● Data shown:
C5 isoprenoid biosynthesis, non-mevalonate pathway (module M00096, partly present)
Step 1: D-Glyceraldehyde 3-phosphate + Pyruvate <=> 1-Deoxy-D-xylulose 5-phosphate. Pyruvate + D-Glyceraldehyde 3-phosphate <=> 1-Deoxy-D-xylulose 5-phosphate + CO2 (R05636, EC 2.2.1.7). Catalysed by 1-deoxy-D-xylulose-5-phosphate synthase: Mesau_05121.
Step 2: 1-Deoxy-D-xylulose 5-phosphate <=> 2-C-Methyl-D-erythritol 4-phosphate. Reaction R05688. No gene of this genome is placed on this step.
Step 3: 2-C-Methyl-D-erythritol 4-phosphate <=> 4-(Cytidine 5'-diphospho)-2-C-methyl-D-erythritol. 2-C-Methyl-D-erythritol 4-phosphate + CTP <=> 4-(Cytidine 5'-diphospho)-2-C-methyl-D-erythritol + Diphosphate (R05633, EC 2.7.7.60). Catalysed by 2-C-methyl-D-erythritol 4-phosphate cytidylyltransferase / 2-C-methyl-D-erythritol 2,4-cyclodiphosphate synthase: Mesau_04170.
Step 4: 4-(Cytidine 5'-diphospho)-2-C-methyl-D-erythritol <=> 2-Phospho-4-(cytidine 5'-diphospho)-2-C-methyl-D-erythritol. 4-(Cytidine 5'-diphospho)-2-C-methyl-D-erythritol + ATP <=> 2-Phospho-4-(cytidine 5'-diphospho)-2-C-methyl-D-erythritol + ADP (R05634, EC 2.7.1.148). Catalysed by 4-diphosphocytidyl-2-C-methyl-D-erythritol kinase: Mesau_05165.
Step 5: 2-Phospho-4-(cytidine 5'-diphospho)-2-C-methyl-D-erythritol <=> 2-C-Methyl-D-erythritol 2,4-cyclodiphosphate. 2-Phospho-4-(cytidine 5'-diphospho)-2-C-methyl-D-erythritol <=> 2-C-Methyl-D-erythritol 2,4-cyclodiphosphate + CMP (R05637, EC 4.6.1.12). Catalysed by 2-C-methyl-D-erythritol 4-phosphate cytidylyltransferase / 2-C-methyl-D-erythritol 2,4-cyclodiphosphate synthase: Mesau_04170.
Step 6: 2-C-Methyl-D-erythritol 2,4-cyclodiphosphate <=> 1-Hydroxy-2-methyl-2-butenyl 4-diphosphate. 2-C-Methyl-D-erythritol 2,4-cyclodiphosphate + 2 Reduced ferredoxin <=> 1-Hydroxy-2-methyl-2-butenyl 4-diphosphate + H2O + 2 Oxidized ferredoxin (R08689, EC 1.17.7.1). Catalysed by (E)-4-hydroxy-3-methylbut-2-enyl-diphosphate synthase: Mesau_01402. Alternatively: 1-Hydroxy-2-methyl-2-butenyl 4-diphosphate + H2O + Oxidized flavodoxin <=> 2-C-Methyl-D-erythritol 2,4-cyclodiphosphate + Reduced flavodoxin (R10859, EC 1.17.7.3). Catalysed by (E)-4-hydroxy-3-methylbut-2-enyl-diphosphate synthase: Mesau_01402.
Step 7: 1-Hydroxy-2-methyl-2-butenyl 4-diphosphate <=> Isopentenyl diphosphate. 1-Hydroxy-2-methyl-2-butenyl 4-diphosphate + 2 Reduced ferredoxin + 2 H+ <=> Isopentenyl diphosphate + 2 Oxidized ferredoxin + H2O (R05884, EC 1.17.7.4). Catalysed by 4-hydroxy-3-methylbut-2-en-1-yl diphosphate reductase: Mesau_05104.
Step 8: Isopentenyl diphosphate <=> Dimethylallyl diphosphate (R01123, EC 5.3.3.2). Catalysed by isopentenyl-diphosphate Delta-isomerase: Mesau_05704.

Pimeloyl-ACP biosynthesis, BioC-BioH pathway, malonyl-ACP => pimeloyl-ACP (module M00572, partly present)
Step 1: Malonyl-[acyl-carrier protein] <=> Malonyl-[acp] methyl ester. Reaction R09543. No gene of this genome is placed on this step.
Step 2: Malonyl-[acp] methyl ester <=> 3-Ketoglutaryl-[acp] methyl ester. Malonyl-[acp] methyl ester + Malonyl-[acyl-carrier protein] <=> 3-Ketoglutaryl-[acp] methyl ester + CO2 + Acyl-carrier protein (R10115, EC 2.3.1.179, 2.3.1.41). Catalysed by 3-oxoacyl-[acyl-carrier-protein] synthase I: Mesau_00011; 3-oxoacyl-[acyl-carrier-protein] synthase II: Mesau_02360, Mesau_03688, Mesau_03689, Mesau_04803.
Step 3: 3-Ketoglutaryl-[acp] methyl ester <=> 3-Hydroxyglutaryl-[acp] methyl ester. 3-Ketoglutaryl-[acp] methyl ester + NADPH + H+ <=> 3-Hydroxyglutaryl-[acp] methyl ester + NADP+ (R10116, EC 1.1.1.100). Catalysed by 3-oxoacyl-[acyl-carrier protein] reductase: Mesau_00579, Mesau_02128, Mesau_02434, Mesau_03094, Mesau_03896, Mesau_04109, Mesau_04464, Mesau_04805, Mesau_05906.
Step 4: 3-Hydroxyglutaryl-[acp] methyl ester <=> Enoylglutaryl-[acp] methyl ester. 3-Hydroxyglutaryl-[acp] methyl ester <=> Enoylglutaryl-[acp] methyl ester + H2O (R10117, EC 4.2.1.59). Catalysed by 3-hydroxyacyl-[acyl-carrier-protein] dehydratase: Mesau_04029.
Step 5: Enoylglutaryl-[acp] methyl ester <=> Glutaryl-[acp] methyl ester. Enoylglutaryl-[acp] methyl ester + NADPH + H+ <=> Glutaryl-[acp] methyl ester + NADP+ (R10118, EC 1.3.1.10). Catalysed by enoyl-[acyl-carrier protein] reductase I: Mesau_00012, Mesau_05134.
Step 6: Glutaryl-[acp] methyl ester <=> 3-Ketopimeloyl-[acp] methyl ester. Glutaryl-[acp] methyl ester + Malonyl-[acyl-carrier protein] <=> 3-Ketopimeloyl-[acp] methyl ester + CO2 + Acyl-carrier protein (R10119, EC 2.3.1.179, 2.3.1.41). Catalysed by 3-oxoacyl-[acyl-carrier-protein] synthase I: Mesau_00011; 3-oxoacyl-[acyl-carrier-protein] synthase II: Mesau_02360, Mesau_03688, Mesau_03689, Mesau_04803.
---
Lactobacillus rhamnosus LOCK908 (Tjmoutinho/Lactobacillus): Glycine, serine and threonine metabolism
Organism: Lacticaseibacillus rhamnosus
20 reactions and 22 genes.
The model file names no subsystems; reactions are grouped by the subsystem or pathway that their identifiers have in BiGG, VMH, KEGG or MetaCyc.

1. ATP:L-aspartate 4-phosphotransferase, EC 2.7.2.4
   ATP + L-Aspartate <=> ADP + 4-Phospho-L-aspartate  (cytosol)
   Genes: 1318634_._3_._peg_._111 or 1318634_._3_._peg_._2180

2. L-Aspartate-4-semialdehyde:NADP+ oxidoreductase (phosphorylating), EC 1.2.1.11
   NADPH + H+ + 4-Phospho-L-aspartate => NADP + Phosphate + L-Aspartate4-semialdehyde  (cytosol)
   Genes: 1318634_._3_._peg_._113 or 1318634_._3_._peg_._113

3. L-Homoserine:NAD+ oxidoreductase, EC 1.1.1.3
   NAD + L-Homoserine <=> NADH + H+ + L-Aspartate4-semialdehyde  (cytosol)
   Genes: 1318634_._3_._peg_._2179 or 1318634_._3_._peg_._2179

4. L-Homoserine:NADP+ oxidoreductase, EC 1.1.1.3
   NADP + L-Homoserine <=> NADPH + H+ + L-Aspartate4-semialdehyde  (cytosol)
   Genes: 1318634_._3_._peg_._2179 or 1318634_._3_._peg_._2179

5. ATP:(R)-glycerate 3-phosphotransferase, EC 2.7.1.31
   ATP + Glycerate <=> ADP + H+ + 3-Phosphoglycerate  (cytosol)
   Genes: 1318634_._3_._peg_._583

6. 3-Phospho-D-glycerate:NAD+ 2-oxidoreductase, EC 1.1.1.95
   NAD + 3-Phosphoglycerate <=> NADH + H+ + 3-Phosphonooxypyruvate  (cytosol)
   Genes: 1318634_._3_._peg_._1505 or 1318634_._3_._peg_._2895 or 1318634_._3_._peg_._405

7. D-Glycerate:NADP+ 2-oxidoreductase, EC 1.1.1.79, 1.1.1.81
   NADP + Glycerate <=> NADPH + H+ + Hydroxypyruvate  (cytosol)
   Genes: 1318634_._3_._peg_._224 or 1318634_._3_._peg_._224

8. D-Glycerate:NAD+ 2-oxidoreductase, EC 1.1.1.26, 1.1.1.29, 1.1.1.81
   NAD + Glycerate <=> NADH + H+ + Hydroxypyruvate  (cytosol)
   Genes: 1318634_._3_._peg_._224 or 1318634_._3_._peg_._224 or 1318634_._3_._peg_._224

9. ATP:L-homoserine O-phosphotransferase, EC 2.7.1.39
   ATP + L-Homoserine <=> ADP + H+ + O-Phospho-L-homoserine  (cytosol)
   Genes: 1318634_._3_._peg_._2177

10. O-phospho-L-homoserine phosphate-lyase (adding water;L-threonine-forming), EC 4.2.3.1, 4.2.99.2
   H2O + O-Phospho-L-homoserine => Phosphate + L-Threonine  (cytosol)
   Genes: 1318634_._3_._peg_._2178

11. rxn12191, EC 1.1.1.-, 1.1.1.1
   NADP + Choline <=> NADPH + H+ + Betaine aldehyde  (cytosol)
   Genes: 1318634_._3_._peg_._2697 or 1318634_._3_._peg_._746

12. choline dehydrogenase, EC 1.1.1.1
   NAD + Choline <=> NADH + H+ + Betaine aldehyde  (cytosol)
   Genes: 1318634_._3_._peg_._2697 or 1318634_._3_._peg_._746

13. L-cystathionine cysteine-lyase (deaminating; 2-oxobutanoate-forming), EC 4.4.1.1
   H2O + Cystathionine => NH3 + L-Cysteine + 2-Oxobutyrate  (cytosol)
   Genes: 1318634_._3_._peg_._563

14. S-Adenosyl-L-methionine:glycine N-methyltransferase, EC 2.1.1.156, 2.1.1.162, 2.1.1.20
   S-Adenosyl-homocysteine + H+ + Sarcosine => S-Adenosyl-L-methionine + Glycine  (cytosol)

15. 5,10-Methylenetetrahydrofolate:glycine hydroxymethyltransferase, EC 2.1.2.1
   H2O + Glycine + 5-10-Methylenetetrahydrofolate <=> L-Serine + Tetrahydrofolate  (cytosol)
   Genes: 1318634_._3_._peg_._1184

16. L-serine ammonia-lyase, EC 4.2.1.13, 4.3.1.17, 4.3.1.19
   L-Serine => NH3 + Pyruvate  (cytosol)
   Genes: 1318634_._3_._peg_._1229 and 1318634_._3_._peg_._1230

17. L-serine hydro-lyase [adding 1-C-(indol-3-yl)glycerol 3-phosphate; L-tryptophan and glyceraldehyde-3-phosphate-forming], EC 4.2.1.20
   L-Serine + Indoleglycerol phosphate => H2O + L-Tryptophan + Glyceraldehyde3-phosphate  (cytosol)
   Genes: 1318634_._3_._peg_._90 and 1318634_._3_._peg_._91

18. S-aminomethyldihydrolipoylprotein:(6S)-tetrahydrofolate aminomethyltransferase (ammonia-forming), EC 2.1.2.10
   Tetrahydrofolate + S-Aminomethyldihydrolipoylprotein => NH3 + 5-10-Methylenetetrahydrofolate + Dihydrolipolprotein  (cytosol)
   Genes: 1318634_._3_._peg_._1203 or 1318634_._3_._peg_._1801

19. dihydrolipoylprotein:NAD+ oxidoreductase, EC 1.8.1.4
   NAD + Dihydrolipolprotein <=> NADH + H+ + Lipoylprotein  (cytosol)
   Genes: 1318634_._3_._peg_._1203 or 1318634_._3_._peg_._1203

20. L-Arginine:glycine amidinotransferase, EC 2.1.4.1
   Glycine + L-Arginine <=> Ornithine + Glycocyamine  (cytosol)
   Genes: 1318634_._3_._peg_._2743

● Task item:
Every line of the listing that holds "NADH" is to be counted; give only the resulting number.

● Your solution:
5